*** Opening of Exercise input ***
Set: aromatic compound biosynthetic process (GO:0019438)
Species: Caenorhabditis elegans
Database: WormEnrichr library GO Biological Process AutoRIF Predicted zscore
Set type: genes predicted for the term from their co-expression with genes already linked to it

Genes (200):
aakg-4, aat-5, acs-21, ags-3, alh-2, atg-18, attf-4, B0303.7, B0361.9, B0478.3, B0546.4, C01G6.4, C02F5.12, C05E11.3, C14A4.12, C17H11.6, C18B12.4, C40H1.9, C46H11.10, C54E4.4, camt-1, ccch-1, ceh-6, che-12, ckr-2,
clec-76, cnb-1, coel-1, ctn-1, cytb-5.2, daf-19, daf-3, dct-1, dmd-6, dmd-7, dpy-23, dsh-1, egl-30, egl-44, epn-1, eri-12, exc-7, F07H5.4, F07H5.5, F11G11.5, F18C5.10, F20C5.6, F21C10.3, F26F12.3, F31E3.2,
F32B5.6, F33G12.6, F35B3.7, F38B7.10, F38B7.3, F47B8.2, F47B8.3, F53C3.5, F54B11.5, F54C8.6, F57A8.1, F58D5.5, fbxa-24, fbxl-1, fkh-7, gmeb-1, gsk-3, gst-15, gst-20, gst-3, hif-1, his-37, his-71, hlh-11, hlh-30,
hpk-1, hrpa-2, hsp-16.41, hsp-16.48, hsp-16.49, ifbp-1, inx-6, islo-1, K02A6.3, K04F10.1, K09F5.6, let-60, lgg-2, lin-59, lpr-2, lst-2, M01H9.3, M02E1.1, M03C11.1, M163.1, M60.4, madd-3, mak-2, mdl-1, mec-8,
memo-1, mfb-1, miz-1, mob-2, msa-1, ndrr-2, nhr-1, nhr-104, nhr-120, nhr-122, nhr-138, nhr-14, nhr-182, nhr-20, nhr-208, nhr-228, nhr-3, nhr-32, nhr-4, nhr-40, nhr-45, nhr-46, nhr-49, nhr-70, nsy-1,
ntc-1, oga-1, ogt-1, olrn-1, pde-3, pef-1, pha-4, plpp-1.1, pmk-2, pmk-3, pqn-25, pqn-62, ptp-1, puf-9, R03G5.6, R04E5.8, R05G6.10, R13H4.5, rei-2, rgs-1, rsd-3, rtkn-1, scd-1, scpl-3, sem-4,
shk-1, skr-1, skr-19, snb-1, snf-1, soem-1, somi-1, srh-146, srlf-12, srw-11, sup-1, sup-12, sup-37, syx-2, T01D3.3, T12A7.2, T14B1.1, T14G11.1, T19C3.4, T19H5.4, tag-243, tbx-2, tmem-184, toca-1, toe-4,
tpa-1, tps-1, txt-19, ugt-11, unc-108, unc-14, unc-94, vab-3, vhp-1, W01A11.7, W06H8.6, wbp-2, Y15E3A.4, Y43F8B.2, Y43F8C.3, Y44A6C.1, Y54G2A.11, Y66D12A.24, Y97E10AR.1, ZC190.4, ZC443.3, ZK154.6, ZK993.5, znf-474, ztf-27
Organism: Homo sapiens
Source: Enrichr library Azimuth 2023
Set type: marker genes of a cell type
Resource: https://azimuth.hubmapconsortium.org/

Genes (9):
ATP1B1, KITLG, LINC01762, NFE2L2, SCN2A, SLC12A3, TOX3, TRPM6, WNK1

Set: Kidney-L3-Distal Convoluted Tubule Type 2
*** Close of Exercise input ***
> **Assigned task**:
So that the data stays intact, repeat all of it exactly.

> **Reply to the task**:
Set: aromatic compound biosynthetic process (GO:0019438)
Species: Caenorhabditis elegans
Database: WormEnrichr library GO Biological Process AutoRIF Predicted zscore
Set type: genes predicted for the term from their co-expression with genes already linked to it

Genes (200):
aakg-4, aat-5, acs-21, ags-3, alh-2, atg-18, attf-4, B0303.7, B0361.9, B0478.3, B0546.4, C01G6.4, C02F5.12, C05E11.3, C14A4.12, C17H11.6, C18B12.4, C40H1.9, C46H11.10, C54E4.4, camt-1, ccch-1, ceh-6, che-12, ckr-2,
clec-76, cnb-1, coel-1, ctn-1, cytb-5.2, daf-19, daf-3, dct-1, dmd-6, dmd-7, dpy-23, dsh-1, egl-30, egl-44, epn-1, eri-12, exc-7, F07H5.4, F07H5.5, F11G11.5, F18C5.10, F20C5.6, F21C10.3, F26F12.3, F31E3.2,
F32B5.6, F33G12.6, F35B3.7, F38B7.10, F38B7.3, F47B8.2, F47B8.3, F53C3.5, F54B11.5, F54C8.6, F57A8.1, F58D5.5, fbxa-24, fbxl-1, fkh-7, gmeb-1, gsk-3, gst-15, gst-20, gst-3, hif-1, his-37, his-71, hlh-11, hlh-30,
hpk-1, hrpa-2, hsp-16.41, hsp-16.48, hsp-16.49, ifbp-1, inx-6, islo-1, K02A6.3, K04F10.1, K09F5.6, let-60, lgg-2, lin-59, lpr-2, lst-2, M01H9.3, M02E1.1, M03C11.1, M163.1, M60.4, madd-3, mak-2, mdl-1, mec-8,
memo-1, mfb-1, miz-1, mob-2, msa-1, ndrr-2, nhr-1, nhr-104, nhr-120, nhr-122, nhr-138, nhr-14, nhr-182, nhr-20, nhr-208, nhr-228, nhr-3, nhr-32, nhr-4, nhr-40, nhr-45, nhr-46, nhr-49, nhr-70, nsy-1,
ntc-1, oga-1, ogt-1, olrn-1, pde-3, pef-1, pha-4, plpp-1.1, pmk-2, pmk-3, pqn-25, pqn-62, ptp-1, puf-9, R03G5.6, R04E5.8, R05G6.10, R13H4.5, rei-2, rgs-1, rsd-3, rtkn-1, scd-1, scpl-3, sem-4,
shk-1, skr-1, skr-19, snb-1, snf-1, soem-1, somi-1, srh-146, srlf-12, srw-11, sup-1, sup-12, sup-37, syx-2, T01D3.3, T12A7.2, T14B1.1, T14G11.1, T19C3.4, T19H5.4, tag-243, tbx-2, tmem-184, toca-1, toe-4,
tpa-1, tps-1, txt-19, ugt-11, unc-108, unc-14, unc-94, vab-3, vhp-1, W01A11.7, W06H8.6, wbp-2, Y15E3A.4, Y43F8B.2, Y43F8C.3, Y44A6C.1, Y54G2A.11, Y66D12A.24, Y97E10AR.1, ZC190.4, ZC443.3, ZK154.6, ZK993.5, znf-474, ztf-27
Organism: Homo sapiens
Source: Enrichr library Azimuth 2023
Set type: marker genes of a cell type
Resource: https://azimuth.hubmapconsortium.org/

Genes (9):
ATP1B1, KITLG, LINC01762, NFE2L2, SCN2A, SLC12A3, TOX3, TRPM6, WNK1

Set: Kidney-L3-Distal Convoluted Tubule Type 2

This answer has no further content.